Sleepy Psychotherapists: How Clinicians’ Biological Factors May Affect the Conduct of Psychotherapy

Abstract

Objective:

Numerous therapist variables and cognitive biases can affect the quality of the therapeutic alliance and the conduct and outcomes of psychotherapy. This article aims to examine factors that potentially affect clinician performance, including chronobiological variables of clinicians and patients.

Methods:

The author reviewed literature pertaining to biological influences on human cognitive performance and considered how these factors may apply to the practice of psychotherapy.

Results:

Biological factors potentially affecting the conduct and quality of psychotherapy were identified.
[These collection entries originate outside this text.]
Pathway figure: Schematic pathway of tetrapyrrole biosynthesis in higher plants
Paper: Implication of chlorophyll biosynthesis on chloroplast-to-nucleus retrograde signaling. Eevi Rintamäki, et al. Plant Signal Behav. 2009 Jun;4(6):545-547. PMC2688308, F1

Caption: (A) Schematic pathway of tetrapyrrole biosynthesis in higher plants. The enzymes and gun mutants discussed in the text are marked in the pathway. Glu, glutamate; ALA, 5-aminolevulinic acid; Proto, protoporhyrin IX; MgProto, Mg-protoporhyrin; MgProtoME, Mg-protoporhyrin monomethyl ester; Pchlide, divinyl protochlorophyllide; HEMA1, glytamyl-tRNA reductase; MgCh, Mg-chelatase; MgMT, MgProto methyltransferase; Mg-Cy, Mg-protoporphyrin IX-monomethyl ester cyclase. (B) The tentative model for chloroplast retrograde signaling involving intermediates of chlorophyll biosynthesis. The porphyrin intermediates between protoporphyrin IX and protochlorophyllide may initiate the retrograde signal controlling the gene expression in nucleus. Alternatively, the intermediates may induce production of ROS that in turn activates the signaling cascade. For other details, see the text.
Protein Transnitrosylation Signaling Networks Contribute to Inflammaging and Neurodegenerative Disorders
Protein Transnitrosylation Signaling Networks Contribute to Inflammaging and Neurodegenerative Disorders. Tomohiro Nakamura, et al. Antioxid Redox Signal.  September 1, 2021;35(7):531-550. PMC8388249, F4

Schema of SNO-DJ-1 contributing to neuronal survival via transnitrosylation of PTEN. SNO-DJ-1 inhibits PTEN activity via transnitrosylation (forming SNO-PTEN). SNO-PTEN prevents PTEN from antagonizing the action of PI3K and thus activates the PI3K/Akt pathway. Akt, protein kinase B; PI3K, phosphoinositide 3-kinase; PTEN, phosphatase and tensin homologue.
CSE1L-KPNA2-RAN complex
Homo sapiens, CORUM

Synonyms: Importin alpha-CAS-RanGTP complex
Functions: nucleus; cytoplasm; protein export from nucleus; nucleocytoplasmic transport; protein transport; transmembrane transport
Cell line: HeLa mRNA expressed in E.coli
Purification: fluorescence technology; electrophoretic mobility shift assay
Reference: PMID 9323134

Subunits (3):
- CSE1L (chromosome segregation 1 like): Exportin-2
- KPNA2 (karyopherin subunit alpha 2): Importin subunit alpha-1
- RAN (RAN, member RAS oncogene family): GTP-binding nuclear protein Ran
MCPH1 (Homo sapiens): relations recorded in Comparative Toxicogenomics Database
Pathway Commons computed the links between genes from records about chemicals. Many just mean that two genes share a chemical or a treatment in the cited papers.

MCPH1 has its expression controlled by NOG [PMID 27188386]; TP53 [PMID 36634904].
MCPH1 is affected by 17beta-estradiol [PMID 31614463]; Arsenic [PMID 25304211]; CGP 52608 [PMID 28238834]; FR900359 [PMID 37730182]; N(alpha)-methyl-L-tryptophan [PMID 31054353]; Nor-9-carboxy-delta9-THC [PMID 30521419]; aflatoxin B1 [PMID 30157460]; benzo[a]pyrene [PMID 19770486, 30453624]; bisphenol A [PMID 31601247]; butanal [PMID 26079696]; cadmium dichloride [PMID 21457566]; caffeine [PMID 35688186]; cyclosporin A [PMID 25562108, 27989131]; dorsomorphin [PMID 27188386]; doxorubicin [PMID 29803840, 36634904]; formaldehyde [PMID 20655997]; leflunomide [PMID 28988120]; methotrexate [PMID 24449571]; methylmercury chloride [PMID 28001369]; paracetamol [PMID 29067470, 33387578]; phenylmercury acetate [PMID 26272509, 27188386]; testosterone [PMID 33359661]; thimerosal [PMID 27188386]; trichostatin A [PMID 24935251]; urethane [PMID 28818685].
MCPH1 is affected by valproic acid [PMID 17292431, 23179753, 24935251, 25192806, 25979313, 26272509 and 2 more].
MCPH1 is in a complex with RORA.
A compound

Properties:
  Formula: C21H32F2O2
  Exact mass: 354.237
  Mol weight: 354.4744

Name of this compound: 3,3-Difluoro-5alpha-androstan-17beta-yl acetate
KEGG compound C14477
Also called: 3,3-Difluoroandrostane-17-ol acetate

Cross-references:
  CAS: 1827-75-4
  PubChem: 17395477
  ChEBI: 34322
  NIKKAJI: J507.807E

These factors include decision fatigue, hunger, sleep deficit, shift work, and several chronobiological issues related to circadian rhythms and episodic ultradian rhythms. In addition, misaligned scheduling of psychotherapy sessions in relation to therapist and patient evening-morning chronotypes may impede the effectiveness of psychotherapy.

Conclusions:

The practice of psychotherapy is cognitively demanding, requiring that clinicians remain constantly alert and in command of their executive functions. Decreases in clinician alertness resulting from homeostatic depletion, chronobiologically misaligned schedules, and illness-associated factors may reduce the quality and benefit of psychotherapy sessions. Mitigation strategies are available. Investigations of these factors are needed.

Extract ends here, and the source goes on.